• Exercise directions: The expected response is the full set of records, unchanged.
Information shown below:
Fructose and mannose metabolism - Methanocorpusculum labreanum
KEGG pathway mla00051
Organism: Methanocorpusculum labreanum (Prokaryotes > Archaea > Methanobacteriota > Methanocorpusculum)
Class: Metabolism > Carbohydrate metabolism

[GDP-Man biosynthesis, Man => GDP-Man (module M01015, partly present)]
1) D-Mannose => D-Mannose 6-phosphate. Reaction R01326. No gene of this genome is placed on this step.
2) D-Mannose 6-phosphate <=> D-Mannose 1-phosphate (R01818, EC 5.4.2.8). Catalysed by phosphomannomutase / phosphoglucomutase: Mlab_0785.
3) D-Mannose 1-phosphate => GDP-mannose. GTP + D-Mannose 1-phosphate <=> Diphosphate + GDP-mannose (R00885, EC 2.7.7.13). Catalysed by mannose-1-phosphate guanylyltransferase: Mlab_1310.

[Further reactions]
  D-Fructose 1,6-bisphosphate => D-Fructose 6-phosphate. D-Fructose 1,6-bisphosphate + H2O <=> D-Fructose 6-phosphate + Orthophosphate (R00762, EC 3.1.3.11). Catalysed by fructose-1,6-bisphosphatase I: Mlab_1328.
  D-Fructose 1,6-bisphosphate <=> D-Glyceraldehyde 3-phosphate. D-Fructose 1,6-bisphosphate <=> Glycerone phosphate + D-Glyceraldehyde 3-phosphate (R01068, EC 4.1.2.13). Catalysed by fructose-bisphosphate aldolase / 6-deoxy-5-ketofructose 1-phosphate synthase: Mlab_1135; fructose-bisphosphate aldolase / 2-amino-3,7-dideoxy-D-threo-hept-6-ulosonate synthase: Mlab_0600, Mlab_1654.
  D-Glyceraldehyde 3-phosphate <=> Glycerone phosphate (R01015, EC 5.3.1.1). Catalysed by triosephosphate isomerase (TIM): Mlab_1172.
  D-Fructose 1-phosphate <=> Glycerone phosphate + D-Glyceraldehyde (R02568, EC 4.1.2.13). Catalysed by fructose-bisphosphate aldolase / 6-deoxy-5-ketofructose 1-phosphate synthase: Mlab_1135; fructose-bisphosphate aldolase / 2-amino-3,7-dideoxy-D-threo-hept-6-ulosonate synthase: Mlab_0600, Mlab_1654.
  L-Fuculose 1-phosphate => (S)-Lactaldehyde + Glycerone phosphate. L-Fuculose 1-phosphate <=> Glycerone phosphate + (S)-Lactaldehyde (R02262, EC 4.1.2.17). Catalysed by L-fuculose-phosphate aldolase: Mlab_0314.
End of Information shown.
• Response area:
Fructose and mannose metabolism - Methanocorpusculum labreanum
KEGG pathway mla00051
Organism: Methanocorpusculum labreanum (Prokaryotes > Archaea > Methanobacteriota > Methanocorpusculum)
Class: Metabolism > Carbohydrate metabolism

[GDP-Man biosynthesis, Man => GDP-Man (module M01015, partly present)]
1) D-Mannose => D-Mannose 6-phosphate. Reaction R01326. No gene of this genome is placed on this step.
2) D-Mannose 6-phosphate <=> D-Mannose 1-phosphate (R01818, EC 5.4.2.8). Catalysed by phosphomannomutase / phosphoglucomutase: Mlab_0785.
3) D-Mannose 1-phosphate => GDP-mannose. GTP + D-Mannose 1-phosphate <=> Diphosphate + GDP-mannose (R00885, EC 2.7.7.13). Catalysed by mannose-1-phosphate guanylyltransferase: Mlab_1310.

[Further reactions]
  D-Fructose 1,6-bisphosphate => D-Fructose 6-phosphate. D-Fructose 1,6-bisphosphate + H2O <=> D-Fructose 6-phosphate + Orthophosphate (R00762, EC 3.1.3.11). Catalysed by fructose-1,6-bisphosphatase I: Mlab_1328.
  D-Fructose 1,6-bisphosphate <=> D-Glyceraldehyde 3-phosphate. D-Fructose 1,6-bisphosphate <=> Glycerone phosphate + D-Glyceraldehyde 3-phosphate (R01068, EC 4.1.2.13). Catalysed by fructose-bisphosphate aldolase / 6-deoxy-5-ketofructose 1-phosphate synthase: Mlab_1135; fructose-bisphosphate aldolase / 2-amino-3,7-dideoxy-D-threo-hept-6-ulosonate synthase: Mlab_0600, Mlab_1654.
  D-Glyceraldehyde 3-phosphate <=> Glycerone phosphate (R01015, EC 5.3.1.1). Catalysed by triosephosphate isomerase (TIM): Mlab_1172.
  D-Fructose 1-phosphate <=> Glycerone phosphate + D-Glyceraldehyde (R02568, EC 4.1.2.13). Catalysed by fructose-bisphosphate aldolase / 6-deoxy-5-ketofructose 1-phosphate synthase: Mlab_1135; fructose-bisphosphate aldolase / 2-amino-3,7-dideoxy-D-threo-hept-6-ulosonate synthase: Mlab_0600, Mlab_1654.
  L-Fuculose 1-phosphate => (S)-Lactaldehyde + Glycerone phosphate. L-Fuculose 1-phosphate <=> Glycerone phosphate + (S)-Lactaldehyde (R02262, EC 4.1.2.17). Catalysed by L-fuculose-phosphate aldolase: Mlab_0314.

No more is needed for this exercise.